How important is it to engage patients with Hodgkin lymphoma so that they understand their diagnosis and their treatment options?

I think it’s incredibly important that patients understand their diagnosis and what the treatment options are and what their prognosis is. I think that the treatment options that we have to offer patients are often not straightforward and now black and white where there’s one right or wrong answer. Some of it really has to depend upon the patient’s own values and their own choices.

One example of that is when we are offering patients with early stage Hodgkin lymphoma a treatment approach where we’re going to consider either combined modality therapy, where we include radiation therapy or chemotherapy alone. That is an important discussion to have with the patients, because the cure rate with chemotherapy alone for early stage Hodgkin lymphoma is not as high as when we use combined modality therapy. But, by eliminating the radiation, we are reducing long-term toxicity. But there’s a small group of patients who are going to relapse and then going to need much more intense chemotherapy and a stem cell transplant in order to cure their disease at that point.

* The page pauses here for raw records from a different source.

autistic disorder DOID-12849 human GSE6575 sample 1042
Homo sapiens, Enrichr library Disease Perturbations from GEO

Study: GSE6575
Set type: genes differentially expressed in disease samples or models against controls
Resource: http://www.ncbi.nlm.nih.gov/geo/

Up-regulated or higher (457):
UBA2, CISD1, NELL2, STK39, RPL36A, UQCRQ, ZNF420, RPL23, PPIL4, TYW2, PLPP6, PLAG1, RPS10, SHPRH, LOC100505608, PDHX, RBX1, DBIL5P2, THAP8, FABP5, CLIC3, VRK1, PDCD10, TMEM126A, TRBV7-3,
ZNF644, PIGA, RETREG1, KTN1, MIR155HG, CKS2, MRPL32, ANP32E, OTUD6B-AS1, EDAR, RECQL4, PPBP, P3H1, ABRAXAS1, PLEKHF1, LOC100506948, ERAP2, SMIM20, MIX23, RPS3A, PFDN4, TAF9, TXK, AZU1, CENPK,
ASB13, GOLGA4, TCEAL1, TSPYL6, MSH2, STPG3, TRMT13, GAS5, ZZZ3, TIGIT, SUB1, PRPF39, SUPT3H, FHIT, HLA-DRB4, TRMT10C, MITD1, CAMP, RPL31, SRP14, TNNI1, HES4, PFDN5, THEMIS, LOC100505918,
LCN2, RPS24, ARL1, LOC643733, KCNF1, PET100, SKAP1, ARHGAP12, LOC101927151, TOMM70, TXNDC9, TPM3P9, NSMCE2, CRTAM, CTSG, ZNF564, BEX2, KLRF1, COXFA4, HYLS1, GZMB, MS4A3, ICOS, METTL21EP, COX16,
LOC100293559, LOC642236, MMP8, CD160, DCTN5, RPS7, RPL26L1, MRPL1, CEBPZ, DNAAF11, SHLD2, SGMS1, TMA7, NPHP3, OXNAD1, ANAPC15, RBIS, PRKACB, FCGBP, USP53, RPS27L, MB21D2, NFXL1, MRPS33, MTERF1,
ERH, ERCC5, APTR, TRAPPC2, MRPS17, KHDRBS2, PAX8-AS1, KANSL1-AS1, RNF182, MCAT, PRIM1, CSGALNACT1, ZNF8, EEFSEC, GZMA, NKG7, CPA3, MELK, SRSF6, POP5, EFCAB7, CIPC, MLLT3, SPATA31F2P, CCDC140,
BORCS7, LOC100287515, RNASE3, SNCA, HSPH1, BIRC3, TCN1, ZNF22-AS1, HINT1, GTSF1, ABHD14A, S100A12, DYNLT2B, TOGARAM1, ALG10B, BMI1, TUBB2A, ZNHIT3, APOO, C1ORF134, RSL24D1, ZNF23, SEC22A, SH3RF3, LOC93622,
LOC100133862, GPD1L, LOC100506312, ITM2A, ENOPH1, LOC100507235, DBI, RIOK2, ZFP62, RBM34, CTSLP8, ZNF407-AS1, ZNF14, ZNF431, LOC642313, CHURC1, PIK3CD-AS1, GOT1, SNRPG, AACS, HP, SARAF, CAMK4, RBBP5, RPL22L1,
TRAPPC3L, RPL7, NDUFS5, TRGV5, LRRN3, C18orf32, SH2D2A, YAE1, DEFA4, TRPM2, GPR25, RCN2, AQR, LDHB, TGM3, METTL18, FAM169A, CETN3, LOC100505656, EID2B, COPS2, SMIM1, TMEM14C, TSPOAP1, ZNF861P,
ADPRM, AKR1C3, PRF1, ATP5MJ, FLJ23865, TBC1D4, RPS17, LOC284023, SNHG8, TSPYL5, DPM1, DFFB, RPL11, GNL2, RPL26, IL7, IQGAP2, PSMA4, BPI, TWNK, TOMM5, SIRAL2, TSLIG1, RPL17, CLEC2B,
HSF5, ANKRD13C, MYOM2, SPATA25, ZNF284, TPRKB, LOC100287927, TSPAN13, FRG1BP, NMT2, RAB13, SLIRP, ACBD6, NDUFA5, GOLGA7B, TOMM7, SOS1, CHI3L2, FBXL7, FASTKD1, ADCY4, ADTRP, ZFAS1, KLRC3, CEACAM8,
UTP15, WWP1, EEF1B2, ZNF818P, TGFBR3, FGFBP2, MRPL13, ZNF256, TIMM8B, CD96, DEFA3, NFU1, SCOC, GNL3, DMXL1, ZNF134, INTS13, TAF5, GLMN, ZFAND1, SNHG6, SCML1, MRPL22, SLC35E2A, EIF2S3,
SEM1, HBD, ZSCAN21, ALKBH2, HAUS3, MRPS28, GEMIN6, GMDS, CAPNS2, RWDD3, CMTM8, SEMA6C, HPR, TMEM116, KIR3DL3, SLC19A2, ACTR6, CENPC, RETN, NSUN2, CLK4, ABCE1, UBTD2, FN3KRP, CCR9,
BAG3, LOC100287628, NDUFA1, NOC3L, ZNF302, C12orf43, MRPL46, TMEM41A, PAGE5, TRIM59, GPR183, PNPO, NR3C2, OCIAD2, POGLUT3, PPIL3, PRRX2, ADAM32, EID3, POLR2K, TRMT11, LTF, CEACAM6, EBNA1BP2, SNRPD2,
TRIM52, CD3D, PSMC6, PLGLA, MAGOH, UQCRB, LOC100287896, MINPP1, DARS1, ZNF513, LY96, SPINK2, SUCO, EDA2R, RPL9, ZNF559, TKTL1, NDUFB3, HSPE1, CRYL1, ZCCHC10, PSMA6, CTPS1, LOC100996286, PAGE1,
MPHOSPH10, NOC4L, WDR43, MAD1L1, AMIGO1, MOB4, PRDM9, PTPN4, LOC100129103, MMUT, COX6C, LYSMD3, SLC5A11, HAUS1, RPL35, MGC20647, RPL27, GZMH, URB1-DT, CRYZ, S100B, TRAPPC6B, OLFM4, PPIP5K2, ARL14EP,
IFT20, PYHIN1, USP32P2, IGL, OVOS2P, IMMP1L, IDNK, HLTF, EPHX2, AGL, ZNF700, C10orf143, GIMAP7, MICU2, PKIA, LOC100506992, EVI2A, ZBTB41, IFT88, GNLY, THEM4, GABPA, KLRK1, TRAT1, MICA,
USP44, SS18L2, CUTC, GIMAP2, BLOC1S2, SEMA3G, RPL39, COX7C, COMMD8, ATP5PF, CRISP3, RPL21, NOG, SUCLA2, TRIAP1, EMC2, NPCDR1, NET1, RPL34, RHOV, TBCA, GUF1, KRABD4, PYY2, MRPL47,
CD69, ZFP69, COMMD6, EIF1AX, TAF1A, COX7B, HAT1

Down-regulated or lower (143):
- CYSTM1 (cysteine rich transmembrane module containing 1)
- KLHDC8B (kelch domain containing 8B)
- CD274 (CD274 molecule)
- H3C10 (H3 clustered histone 10)
- CCL23 (C-C motif chemokine ligand 23)
- CMTM5 (CKLF like MARVEL transmembrane domain containing 5)
- LOC100294341
- OASL (2'-5'-oligoadenylate synthetase like)
- SLC15A3 (solute carrier family 15 member 3)
- ATG16L2 (autophagy related 16 like 2)
- SLC45A4 (solute carrier family 45 member 4)
- HLX (H2.0 like homeobox)
- ADM (adrenomedullin)
- IFIT2 (interferon induced protein with tetratricopeptide repeats 2)
- DDX17 (DEAD-box helicase 17)
- REM2 (RRAD and GEM like GTPase 2)
- CMPK2 (cytidine/uridine monophosphate kinase 2)
- TSIX (TSIX transcript, XIST antisense RNA)
- ARRB2 (arrestin beta 2)
- NCF2 (neutrophil cytosolic factor 2)
- DAPK1-IT1 (DAPK1 intronic transcript 1)
- HERC5 (HECT and RLD domain containing E3 ubiquitin protein ligase 5)
- CXCR1 (C-X-C motif chemokine receptor 1)
- H2BC12L (H2B clustered histone 12 like)
- ERV3-2 (endogenous retrovirus group 3 member 2)
- H2BC10 (H2B clustered histone 10)
- NCF4 (neutrophil cytosolic factor 4)
- NKX3-1 (NK3 homeobox 1)
- PSTPIP2 (proline-serine-threonine phosphatase interacting protein 2)
- DHRS9 (dehydrogenase/reductase 9)
- BCL6 (BCL6 transcription repressor)
- CA2 (carbonic anhydrase 2)
- SCO2 (synthesis of cytochrome C oxidase 2)
- C4BPA (complement component 4 binding protein alpha)
- GPR82 (G protein-coupled receptor 82)
- PI3 (peptidase inhibitor 3)
- CCR3 (C-C motif chemokine receptor 3)
- ACRBP (acrosin binding protein)
- PF4V1 (platelet factor 4 variant 1)
- LOC643072
- USP18 (ubiquitin specific peptidase 18)
- BOD1L1 (biorientation of chromosomes in cell division 1 like 1)
- IFI27 (interferon alpha inducible protein 27)
- GLT1D1 (glycosyltransferase 1 domain containing 1)
- PF4 (platelet factor 4)
- LOC149401
- BTNL3 (butyrophilin like 3)
- GBP1 (guanylate binding protein 1)
- RNF19B (ring finger protein 19B)
- FCGR1CP (Fc gamma receptor Ic, pseudogene)
- OAS1 (2'-5'-oligoadenylate synthetase 1)
- MSRB1 (methionine sulfoxide reductase B1)
- CD101 (CD101 molecule)
- IFI44L (interferon induced protein 44 like)
- XAF1 (XIAP associated factor 1)
- TMEM86B (transmembrane protein 86B)
- CLC (Charcot-Leyden crystal galectin)
- SIGLEC10 (sialic acid binding Ig like lectin 10)
- GAS6-AS1 (GAS6 antisense RNA 1)
- PHOSPHO1 (phosphoethanolamine/phosphocholine phosphatase 1)
- NAIP (NLR family apoptosis inhibitory protein)
- LOC100510649
- GRAP2 (GRB2 related adaptor protein 2)
- H2AC25 (H2A clustered histone 25)
- HBM (hemoglobin subunit mu)
- LINC01002 (long independently transcribed non-coding RNA 1002)
- UTS2 (urotensin 2)
- PRSS33 (serine protease 33)
- TNFAIP6 (TNF alpha induced protein 6)
- SDHAP3 (SDHA pseudogene 3)
- LAMP3 (lysosome associated membrane protein 3)
- AIM2 (absent in melanoma 2)
- APOBEC3B (apolipoprotein B mRNA editing enzyme catalytic subunit 3B)
- H2BC9 (H2B clustered histone 9)
- IFI44 (interferon induced protein 44)
- IRF7 (interferon regulatory factor 7)
- GBP5 (guanylate binding protein 5)
- LINC00537 (long independently transcribed non-coding RNA 537)
- FBXO6 (F-box protein 6)
- ST6GALNAC1 (ST6 N-acetylgalactosaminide alpha-2,6-sialyltransferase 1)
- SERPING1 (serpin family G member 1)
- F13A1 (coagulation factor XIII A chain)
- IRAG1 (inositol 1,4,5-triphosphate receptor associated 1)
- SECTM1 (secreted and transmembrane 1)
- HBZ (hemoglobin subunit zeta)
- LOC284837
- P2RY14 (purinergic receptor P2Y14)
- PRRG4 (proline rich and Gla domain 4)
- LOC100509635
- H2BC12 (H2B clustered histone 12)
- BSG (basigin (Ok blood group))
- BEND2 (BEN domain containing 2)
- IFIT1 (interferon induced protein with tetratricopeptide repeats 1)
- MT-ND2 (mitochondrially encoded NADH dehydrogenase 2)
- SPNS3 (SPNS lysolipid transporter 3, sphingosine-1-phosphate (putative))
- LOC729218 (uncharacterized LOC729218)
- HCG27 (HLA complex group 27)
- S100P (S100 calcium binding protein P)
- H2AC7 (H2A clustered histone 7)
- VWCE (von Willebrand factor C and EGF domains)
- LOC100510692
- IDO1 (indoleamine 2,3-dioxygenase 1)
- H2BC21 (H2B clustered histone 21)
- SAMD9L (sterile alpha motif domain containing 9 like)
- AKAP19 (A-kinase anchoring protein 19)
- KLF1 (KLF transcription factor 1)
- TMEM176A (transmembrane protein 176A)
- KRT23 (keratin 23)
- HTATSF1P2 (HIV-1 Tat specific factor 1 pseudogene 2)
- ITPRIP (inositol 1,4,5-trisphosphate receptor interacting protein)
- STRN4 (striatin 4)
- ASCC2 (activating signal cointegrator 1 complex subunit 2)
- SH2D3C (SH2 domain containing 3C)
- IFIT3 (interferon induced protein with tetratricopeptide repeats 3)
- EPSTI1 (epithelial stromal interaction 1)
- KRT1 (keratin 1)
- SIGLEC1 (sialic acid binding Ig like lectin 1)
- STX11 (syntaxin 11)
- ISG15 (ISG15 ubiquitin like modifier)
- H2BC4 (H2B clustered histone 4)
- C5AR1 (complement C5a receptor 1)
- FCGR1BP (Fc gamma receptor Ib, pseudogene)
- ORM2 (orosomucoid 2)
- TLR5 (toll like receptor 5)
- LINC00528 (long independently transcribed non-coding RNA 528)
- IRF1 (interferon regulatory factor 1)
- KCNJ2 (potassium inwardly rectifying channel subfamily J member 2)
- XIST (X inactive specific transcript)
- LYL1 (LYL1 basic helix-loop-helix family member)
- APOBEC3A (apolipoprotein B mRNA editing enzyme catalytic subunit 3A)
- FFAR2 (free fatty acid receptor 2)
- ANKRD22 (ankyrin repeat domain 22)
- OR52K3P (olfactory receptor family 52 subfamily K member 3 pseudogene)
- P2RY13 (purinergic receptor P2Y13)
- BATF2 (basic leucine zipper ATF-like transcription factor 2)
- CCR1 (C-C motif chemokine receptor 1)
- H2AC19 (H2A clustered histone 19)
- CXCL10 (C-X-C motif chemokine ligand 10)
- PROK2 (prokineticin 2)
- NRGN (neurogranin)
- RSAD2 (radical S-adenosyl methionine domain containing 2)
- NINJ1 (ninjurin 1)
- MX1 (MX dynamin like GTPase 1)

So, even though the majority of patients still will be cured with chemotherapy alone, it’s an important discussion to have with the patients to make sure they understand what they’re potentially giving up if they’re not getting radiation earlier on in their treatment.

I think it’s perfectly reasonable to avoid radiation for many, many patients, but I think we have to be informing patients why we’re making this choice and have them be a part of that choice as well.